Blue Jays outfielder Vernon Wells has been put on the disabled list for six to eight weeks after diving to catch a fly ball last week and supposedly "fracturing his wrist." Poppycock!
Since decorum prevents more appropriate exclamations too foul for this august company, poppycock will have to suffice since, evidently, initial X-rays were negative but the Blue Jays medical staff inexplicably ran the offending wrist (with Wells attached) through the MRI scanner and viola: a fracture.

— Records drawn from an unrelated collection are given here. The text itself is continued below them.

Organism: Homo sapiens
Source: Enrichr library GTEx Tissues V8 2023
Set type: genes expressed above or below average in a tissue or tissue sample
Resource: https://gtexportal.org/home/

Up-regulated or higher (100):
ADGRA1, ADGRB1, ADGRB2, ANKRD24, APC2, ATCAY, BHLHA9, BRINP2, BRSK1, C1QL2, C2CD4C, CABP1, CACNG3, CACNG7, CAMK1G, CAMK2A, CBLN2, CCK, CHD5, CHRM1, CHST1, CHST10, CIT, COL20A1, COL26A1,
CTNNA2, CUX2, DAGLA, DBNDD1, DOC2A, DPF1, EIF4E1B, ELFN2, EMX1, FAM107A, FAM163B, FAM81A, FBXO41, FOXD4L6, FOXG1, FXYD7, GALNT8, GRIN1, HAPLN4, HECW1, HEPACAM, HTR3B, ITPKA, KCNAB2, KCNH3,
KCNH5, KCNJ4, KCNS1, KIF1A, KIF5A, KIF5C, LCN15, LHX2, LINGO1, LRFN2, LRFN5, LYNX1, MCF2L2, MGAT5B, MPPED1, NAGPA, NCAN, NRGN, OLFM1, OPRD1, PACSIN1, PDE6H, PHF24, PLEKHM2, PNMA3,
PNMA6A, PRKAR1B, PTPRT, R3HDM1, RAPGEF4, RGR, RHBDL3, RIMS3, RNF208, RORB, RTP1, SCG3, SHC3, SLC39A12, SNCB, SNPH, SNX32, SOHLH1, SYN1, TBR1, TESPA1, UNC13C, UNC5A, VSTM2L, ZDHHC22

Gene set: Brain - Cortex Female 60-69
# Congenital muscular dystrophy (disorder)

Organism: Homo sapiens
Source: Enrichr library DisGeNET
Set type: genes associated with a disease
Resource: https://www.disgenet.org

Genes (66):
- TTN (titin)
- DPM3 (dolichyl-phosphate mannosyltransferase subunit 3, regulatory)
- SELENON (selenoprotein N)
- CHKA (choline kinase alpha)
- AGK (acylglycerol kinase)
- TRIM32 (tripartite motif containing 32)
- B3GALNT2 (beta-1,3-N-acetylgalactosaminyltransferase 2)
- XRCC6 (X-ray repair cross complementing 6)
- SGCB (sarcoglycan beta)
- ZMPSTE24 (zinc metallopeptidase STE24)
- SMN2 (survival of motor neuron 2, centromeric)
- SGCA (sarcoglycan alpha)
- FKTN (fukutin)
- EMD (emerin)
- CRPPA (CDP-L-ribitol pyrophosphorylase A)
- SGCD (sarcoglycan delta)
- TCAP (titin-cap)
- LARGE1 (LARGE xylosyl- and glucuronyltransferase 1)
- DOK7 (docking protein 7)
- COL4A2 (collagen type IV alpha 2 chain)
- POMT1 (protein O-mannosyltransferase 1)
- COL4A1 (collagen type IV alpha 1 chain)
- PLEC (plectin)
- LMNA (lamin A/C)
- SGCG (sarcoglycan gamma)
- DYSF (dysferlin)
- MYMK (myomaker, myoblast fusion factor)
- DUX4 (double homeobox 4)
- ITGA7 (integrin subunit alpha 7)
- INPP5K (inositol polyphosphate-5-phosphatase K)
- SMCHD1 (structural maintenance of chromosomes flexible hinge domain containing 1)
- COL6A3 (collagen type VI alpha 3 chain)
- POMGNT2 (protein O-linked mannose N-acetylglucosaminyltransferase 2 (beta 1,4-))
- SYNE1 (spectrin repeat containing nuclear envelope protein 1)
- ANO5 (anoctamin 5)
- CAV3 (caveolin 3)
- DOLK (dolichol kinase)
- DTNA (dystrobrevin alpha)
- FKBP14 (FKBP prolyl isomerase 14)
- DPM1 (dolichyl-phosphate mannosyltransferase subunit 1, catalytic)
- DPM2 (dolichyl-phosphate mannosyltransferase subunit 2, regulatory)
- B4GAT1 (beta-1,4-glucuronyltransferase 1)
- SMN1 (survival of motor neuron 1, telomeric)
- SYNE2 (spectrin repeat containing nuclear envelope protein 2)
- TMEM43 (transmembrane protein 43)
- FKRP (fukutin related protein)
- POMT2 (protein O-mannosyltransferase 2)
- RYR1 (ryanodine receptor 1)
- CAPN3 (calpain 3)
- BGN (biglycan)
- COL12A1 (collagen type XII alpha 1 chain)
- CHKB (choline kinase beta)
- COL6A2 (collagen type VI alpha 2 chain)
- POMK (protein O-mannose kinase)
- MICU1 (mitochondrial calcium uptake 1)
- TRAPPC11 (trafficking protein particle complex subunit 11)
- GMPPB (GDP-mannose pyrophosphorylase B)
- COL6A1 (collagen type VI alpha 1 chain)
- ACTA1 (actin alpha 1, skeletal muscle)
- DMD (dystrophin)
- PABPN1 (poly(A) binding protein nuclear 1)
- POMGNT1 (protein O-linked mannose N-acetylglucosaminyltransferase 1 (beta 1,2-))
- HRAS (HRas proto-oncogene, GTPase)
- DAG1 (dystroglycan 1)
- LAMA2 (laminin subunit alpha 2)
- TTN-AS1 (TTN antisense RNA 1)
Organism: Aspergillus nidulans FGSC A4
Source: Gene Ontology annotations
Aspect: cellular component
Evidence codes: IBA biological aspect of ancestor; IEA electronic annotation

Genes annotated directly (2):
- ANIA_01074: part of, IBA; IEA
- ANIA_01198: part of, IEA

GO term: glycine cleavage complex
A protein complex that catalyzes the reversible oxidation of glycine. In E. coli, it has four components: dihydrolipoamide dehydrogenase, glycine dehydrogenase (decarboxylating), lipoyl-GcvH-protein and aminomethyltransferase, also known as L, P, H, and T.
Identifier: GO:0005960
Synonyms: glycine cleavage system; glycine decarboxylase complex; glycine dehydrogenase (decarboxylating) complex; glycine synthase complex
Parent terms: is a oxidoreductase complex; is a transferase complex
regulation of ATP biosynthetic process
Homo sapiens, miEAA, miRPathDB GO Biological process mature

microRNAs (3):
hsa-miR-125a-5p hsa-miR-223-3p hsa-miR-9-3p
# GO0016307 phosphatidylinositol phosphate kinase activity

Organism: Mus musculus
Source: miEAA, miRWalk GO mature

microRNAs (5):
mmu-miR-124-3p, mmu-miR-324-3p, mmu-miR-340-5p, mmu-miR-758-3p, mmu-miR-9-5p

"I knew it," spouts some trainer, becoming an instant hero for being smarter than every physician and textbook of medicine, finding Wells' injury and protecting the owners' investment and Wells' career while the Blue Jays season goes in the tank.
As has been repeatedly opined in this venue, the "gold-standard" textbook definition of a fracture is one found on plain radiograph, not a CAT scan or magnetic resonance image.
In only the most unusual of circumstances will a CT scan or MRI be indicated to look for a clinically important (read: important) fracture, and the wrist, friends, is not one of them.
Every physician knows that if every musculoskeletal extremity injury with a negative X-ray were run through the CT or MRI, numerous fractures would be "discovered." Pay attention now: Any fracture illuminated by the latter method has no more clinical utility nor significant clinical outcome than if the bony abnormality wasn't discovered at all. That's why the CT and MRI is not the right test for a fracture.
Hence, whatever the extent of Wells' injury (which is much more likely to be soft tissue in nature, not bony) will take a few days of rest and rehab, and he will be asymptomatic in seven to 10 days.
Doubtless, Wells will soon begin to wonder why, with no symptoms and full range of motion of the joint, he is not back in the batting cage, itching for his next opportunity against the AL East hurlers.
"Well, Vernon, you have a broken wrist, remember? You can't play until....hummmm...August?"
Even though he will soon be well on the way to recovery, Wells' wrist will no doubt be placed into a long arm cylinder cast for a month, and then a short arm cast for another month, and it's that medicalization of this ridiculous diagnosis that will do the most damage, resulting in stiff joints of the hand, wrist and elbow and atrophied musculature, necessitating several weeks of rehab to get him in shape just in time to hold his beer can in September while watching the Yankees fight it out with the Red Sox for top berth in the division.